_Data for the task_
AGORA2 Cutibacterium acnes TypeIA2 P acn33: Glutathione metabolism
Organism: Cutibacterium acnes TypeIA2 P acn33
5 reactions and 9 genes.

1. Alanyl Aminopeptidase (Cys-Gly) (AMPTASECG), EC 3.4.11.1, 3.4.11.2, 3.4.11.23, 3.4.13.-, 3.4.13.18
   L-cysteinylglycine + H2O => L-cysteine + Glycine  (cytosol)
   Genes: (TIA2EST2_RS03300 or TIA2EST2_RS09025) or TIA2EST2_RS03460 or (TIA2EST2_RS10365 or TIA2EST2_RS10360) or (TIA2EST2_RS10365 or TIA2EST2_RS10360) or WP_002517848.1

2. Gamma-Glutamylcysteine Synthetase (GLUCYS), EC 6.3.2.2
   ATP + L-cysteine + L-glutamate => ADP + gamma-L-Glutamyl-L-cysteine + H+ + phosphate  (cytosol)

3. Glutathione Synthetase (GTHS), EC 6.3.2.3
   ATP + gamma-L-Glutamyl-L-cysteine + Glycine => ADP + Reduced glutathione + H+ + phosphate  (cytosol)

4. Gamma-glutamyltransferase (GGTA), EC 2.3.2.2
   L-cysteinylglycine + L-glutamate => Reduced glutathione + H2O  (cytosol)

5. trypanothione:hydroperoxide oxidoreductase (TPTHOR)
   N1,N8-Bis(glutathionyl)spermidine + Hydroperoxide <=> H2O + ROH + Trypanothione disulfide  (cytosol)
   Genes: WP_002524846.1 or WP_002515818.1 or WP_002514430.1

Genes: TIA2EST2_RS03300, TIA2EST2_RS09025, TIA2EST2_RS03460, TIA2EST2_RS10365, TIA2EST2_RS10360, WP_002517848.1, WP_002524846.1, WP_002515818.1, WP_002514430.1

_What is being asked_
In the listing above, locate each line with "Cutibacterium" and copy it.

_Answer_
AGORA2 Cutibacterium acnes TypeIA2 P acn33: Glutathione metabolism
Organism: Cutibacterium acnes TypeIA2 P acn33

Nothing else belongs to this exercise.